Descriptors selection was supported by a genetic algorithm (GA), whereas multiple linear regression (PLS) was employed as a regression method. The QSRR models were built using the retention data and the calculated descriptors as dependent and independent variables, respectively. The set of parameters applied to control GA was the size of the population (500) and the mutation rate (0.1). The models were built using three LVs and five structural descriptors in each variable. The optimization of the models was carried out based on R². Before calculating GA-PLS for each modeled endpoint, the target solutes were randomly divided into the training group (n = 18) and the testing group (n = 9). The training set always contains the molecule with the highest and lowest value of the modeled endpoint. The information on the belonging of each compound to a training or testing set is included in Figure S1.

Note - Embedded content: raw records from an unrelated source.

# Amylomyces rouxii NRRL 5866 v1.0 (Amyrou1)

Carbohydrate-active enzymes of this genome, by CAZy family (JGI protein ids).
Taxonomy ID: 29923
Lineage: cellular organisms; Eukaryota; Opisthokonta; Fungi; Fungi incertae sedis; Mucoromycota; Mucoromycotina; Mucoromycetes; Mucorales; Mucorineae; Mucoraceae; Amylomyces
PMID: 36930540
Glycoside Hydrolases (GH) in 146 proteins; GlycosylTransferases (GT) in 146 proteins; Polysaccharide Lyases (PL) in 6 proteins; Carbohydrate Esterases (CE) in 40 proteins; Auxiliary Activitys (AA) in 12 proteins; Carbohydrate-Binding Modules (CBM) in 45 proteins

GH3
  658336
  557023
  592663
  767455
  775551
  769798
GH5
  555222
  660087
  658591
  618366
  714703
  732400
  721011
GH8
  682353
GH9
  722409
  649973
  743775
  530498
GH13
  624639
GH15
  614374
  572070
  727058
  710783
  767768
  671608
GH16
  601189
  741672
  657227
  553180
  728284
  529106
  522223
  762069
  723258
  584322
  772303
GH17
  733643
  531004
  513968
  601377
GH18
  646694
  738688
  594722
  729612
  590146
  625659
  632941
  735144
  765540
  768788
GH18+CBM19
  715634
  743061
GH18+CBM5
  735266
GH18+CBM5+CBM5
  539213
GH20
  754284
  778069
  739130
  725346
GH27
  678123
  512770
GH28
  708016
  707181
  673164
  534796
  633838
  725639
  584197
  735393
  648822
  777452
  534826
  585866
  733593
  715813
  727009
  699115
  769989
  778994
GH31
  529782
  522784
  580180
GH35
  641459
GH36
  722792
  375207
  648608
  771048
  721088
  330786
GH37
  671951
  558673
  514367
  727594
  705858
GH38
  627378
  764567
GH43
  668686
  668694
GH45
  746050
  767656
GH46
  726465
  727578
GH47
  638653
  766457
  721946
  517392
  769254
  528584
  669950
  584514
  60829
  626821
GH63
  632067
GH72+CBM43
  533841
GH81
  639894
  741783
GH85
  550125
GH125
  735332
  638462
GH133
  368087
GH134
  671335
  671330
  632686
  662104
  667374
  661988
  552355
  773455
  753839
  761803
  537342
GH152
  613856
  161288
  515039
  724224
  581246
  725913
GHnc
  734151
  721092
  519661
  647401
  532315
GT1
  652211
  667259
  649046
  591841
  738034
  522461
  591835
  722980
  522430
  657021
  670330
  591872
  641355
  537411
  649048
GT2
  726196
  778331
  761103
  722877
  548927
  565906
  780034
  626750
  590709
  776009
  754878
  706216
  336279
  654093
  60690
  595791
  753195
  662582
  628474
  719928
  719347
  733307
  552406
  259549
  759326
  761008
  738885
  739470
  666195
  759152
  711176
  658257
  633935
  361035
GT3
  683051
  570081
  669451
GT4
  522227
  591991
  135541
  727343
  671038
  723019
  515303
GT8
  554342
  638334
  672930
  516724
  782270
GT10
  659799
GT15
  656662
  587787
  527073
  779479
  744576
  758440
  603236
  538622
  651743
  727914
  742667
  676906
  710768
  525170
  689259
  765333
GT17
  95126
GT20
  21772
  65683
  614887
  526803
  670587
  768121
  522666
  56403
  612489
  617218
GT21
  623345
GT22
  663043
  538653
  635932
  639877
GT24
  665634
GT31
  664864
  641554
GT33
  661851
GT34
  569936
  476469
GT35
  564058
  637087
GT39
  766861
  583362
  350124
  631995
  528555
  658903
GT41
  40915
GT47
  563158
GT48
  722470
  757910
  766169
GT49
  518916
  272719
  516452
  670980
  625361
  657329
  655012
  515722
  664513
GT57
  673496
  756466
GT58
  646952
GT59
  540844
GT62
  720492
  673190
  534800
  71567
GT64
  514433
GT66
  95889
GT71
  617444
  384111
  625241
GT76
  516558
GT77
  643608
  772589
GT139
  722394
GTnc
  550707
  640004
  647555
GTnc+GTnc
  133665
PL8
  527089
PL14
  549907
  566856
  626825
  642518
PL38
  674451
CE4
  715770
  548684
  343221
  670833
  581204
  550585
  602770
  539590
  712574
  521527
  686249
  765370
  664757
  117116
  671076
  625933
  524509
  308614
  697177
  628664
  630634
  771842
  558451
  347207
  580948
  581201
  765374
  564467
  685512
CE8
  759023
  735517
  571215
  661700
  771869
  637317
  340637
CE9
  235018
CEnc
  637338
  619722
CEnc+CBM108
  628608
AA1
  721410
  600534
  766569
  615728
  594909
AA3
  670302
AA5
  665742
  650118
AA6
  624388
  579565
  165483
  682977
CBM1+GH45
  12493
  650124
  640667
CBM12
  599455
  629188
CBM13
  655033
  486919
  662186
  636697
  721248
  740725
  530921
  658942
  658428
  637070
  37696
  740712
  662481
  670413
CBM13+CBM13+CBM13+CBM13
  707142
CBM13+CBM13+CBM13+CBM13+CBM13
  17014
  50744
CBM21
  631971
  687349
  187019
  650789
  586436
  668557
  649899
  637435
CBM48
  591250
CBM48+GH13
  570199
  662329
CBM50
  554721
  658164
  648570
  649474
  626491
  618006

The following statistical figures were used for assessment of model fitting and predictive abilities: the coefficient of determination (R²), external validation coefficients (Q_F1², Q_F2², Q_F3²), root-mean-squared error of cross-validation (RMSE_CV), root-mean-square error in prediction (RMSE_P) and concordance correlation coefficient (CCC). Applied statistics were calculated using the following formulas:

$$R^2=1-\frac{{{\displaystyle \sum }}_{i=1}^{n_{TR}}{\left(y_i{}^{obs}-y_i{}^{pred}\right)}^2}{{{\displaystyle \sum }}_{i=1}^{n_{TR}}{\left(y_i{}^{obs}-{\overline{y}}_{TR}^{obs}\right)}^2}$$

(3)

$$Q_{F1}{}^2=1-\frac{{{\displaystyle \sum }}_{i=1}^{n_{EXT}}{\left(y_i{}^{obs}-y_i{}^{pred}\right)}^2}{{{\displaystyle \sum }}_{i=1}^{n_{EXT}}{\left(y_i{}^{obs}-{\overline{y}}_{TR}^{obs}\right)}^2}$$

(4)

$$Q_{F2}{}^2=1-\frac{{{\displaystyle \sum }}_{i=1}^{n_{EXT}}{\left(y_i{}^{obs}-y_i{}^{pred}\right)}^2}{{{\displaystyle \sum }}_{i=1}^{n_{EXT}}{\left(y_i{}^{obs}-{\overline{y}}_{EXT}^{obs}\right)}^2}$$

(5)

$$Q_{F3}{}^2=1-\frac{\left[{{\displaystyle \sum }}_{i=1}^{n_{EXT}}{\left(y_i{}^{obs}-y_i{}^{pred}\right)}^2\right]/n_{EXT}}{\left[{{\displaystyle \sum }}_{i=1}^{n_{EXT}}{\left(y_i{}^{obs}-{\overline{y}}_{TR}^{obs}\right)}^2\right]/n_{TR}}$$

(6)

$$RMS{E}_P=\sqrt{\frac{{{\displaystyle \sum }}_{i=1}^{n_{EXT}}{\left(y_i{}^{obs}-y_i{}^{pred}\right)}^2}{n_{EXT}}}$$

(7)

$$CCC= \frac{2 {{\displaystyle \sum }}_{i=1}^{n_{EXT}}\left(y_i{}^{obs}-{\overline{y}}_{EXT}^{obs}\right)\left(y_i{}^{pred}-{\overline{y}}_{EXT}^{pred}\right)}{{{\displaystyle \sum }}_{i=1}^{n_{EXT}}{\left(y_i{}^{obs}-{\overline{y}}_{EXT}^{obs}\right)}^2+ {{\displaystyle \sum }}_{i=1}^{n_{EXT}}{\left(y_i{}^{pred}-{\overline{y}}_{EXT}^{pred}\right)}^2+ n_{EXT}{\left({\overline{y}}_{EXT}^{obs}-{\overline{y}}_{EXT}^{pred}\right)}^2}$$

(8)

The same procedures were used to calculate the quantitative structure–activity relationship model, where the pIC₅₀ was used as the independent variable, and the dependent variables were lipophilicity parameters, both computational and chromatographic, and the remaining structural descriptors obtained.

4. Conclusions

Both PCA and CA showed significant differences between the chromatographically determined lipophilicity and calculated ones. Although the grouping results can be explained by ionization, since the calculation methods do not include information about the ionization of the compounds all the time, significant differences between the values calculated by different algorithms affect the credibility of the results obtained through the computational approach. SRD indicated that among the chromatographic lipophilicity parameters of the analyzed sulfonamide derivatives, logk_IAM could be considered the best choice. Consequently, IAM-HPLC can be recommended as the most sustainable method for the lipophilicity characterization of this class of chemical compounds. From the practical point of view, considering the ratio between lipophilicity and anticancer activity, according to the assumption that the compound should be characterized by the lowest lipophilicity while maintaining pharmacological action for different tested molecules, compounds 1–4 and 26 can be recommended.